Schroeder and cinematographer Robby Müller manage a visual delicacy, too; in the way the afternoon light spills into the bar when the door is opened, or the cool night that surrounds Henry when he bends down to a fire hydrant to wash his face after a fight.

Faye Dunaway takes on her uncharacteristically disheveled role and comes out with her best performance in years. There’s also nice supporting work by J.C. Quinn and Frank Stallone (yes, Sylvester’s songwriter brother) as the good and bad bartenders at the Golden Horn, Henry’s hangout.

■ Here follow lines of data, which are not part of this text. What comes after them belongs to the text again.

diacylglycerol synthesis, chloroplast in an organism or community that the file does not name
Subsystem of Model Exported from COBRA Toolbox (emilpaulitz/PCM), a genome-scale metabolic model of an organism or community that the file does not name. It holds 5 reactions and 1 gene.

reaction | equation | compartment | EC | gene rule | PMID
phosphatic acid phosphatase | H2O, water [chloroplast] + [GP1001] PA(16:0/16:0) [chloroplastMembrane] + 0.0206191 prot_G01448 [chloroplast] → Orthophosphate [chloroplast] + [GL0201] DG(16:0/16:0) [chloroplastMembrane] | several | 3.1.3.4 | ATZin9_5G64570 | -
phosphatic acid phosphatase | H2O, water [chloroplast] + [GP1001] PA(18:1(9Z)/16:0), prokaryotic [chloroplastMembrane] + 0.0206191 prot_G01448 [chloroplast] → Orthophosphate [chloroplast] + [GL0201] DG(18:1(9Z)/16:0), prokaryotic [chloroplastMembrane] | several | 3.1.3.4 | ATZin9_5G64570 | -
phosphatic acid phosphatase | H2O, water [chloroplast] + [GP1001] PA(16:0/18:2(9Z,12Z)), eukaryotic [chloroplastMembrane] + 0.0206191 prot_G01448 [chloroplast] → Orthophosphate [chloroplast] + [GL0201] DG(16:0/18:2(9Z,12Z)), eukaryotic [chloroplastMembrane] | several | 3.1.3.4 | ATZin9_5G64570 | -
phosphatic acid phosphatase | H2O, water [chloroplast] + [GP1001] PA(18:2(9Z,12Z)/18:2(9Z,12Z)) [chloroplastMembrane] + 0.0206191 prot_G01448 [chloroplast] → Orthophosphate [chloroplast] + [GL0201] DG(18:2(9Z,12Z)/18:2(9Z,12Z)) [chloroplastMembrane] | several | 3.1.3.4 | ATZin9_5G64570 | -
phosphatic acid phosphatase | H2O, water [chloroplast] + [GP1001] PA(18:1(9Z)_18:2(9Z,12Z)) [chloroplastMembrane] + 0.0206191 prot_G01448 [chloroplast] → Orthophosphate [chloroplast] + [GL0201] DG(18:1(9Z)_18:2(9Z,12Z)) [chloroplastMembrane] | several | 3.1.3.4 | ATZin9_5G64570 | -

And Mickey Rourke…well, Mickey Rourke has got to be seen in this one. We know about Rourke’s penchant for roles that are grungy and unkempt, as evidenced lately in Angel Heart and A Prayer for the Dying. But Rourke gets something completely new here, a wholecloth performance of rolling gait, bruised knuckles, and lilting speech. His line delivery is a singsong that plays devilish tricks on your expectations of how dialogue should be read, and also suggests a background of hurt and humor for his character. You may love or hate this performance, but either way it’s a remarkable piece of acting.

First published in the Herald, October 1987

I feel pretty good about this review. There must be some kind of story about how Faye Dunaway got into this unlikely project, and I do not know what that is. Man, you see Rourke’s inventive work here and wonder what might have been.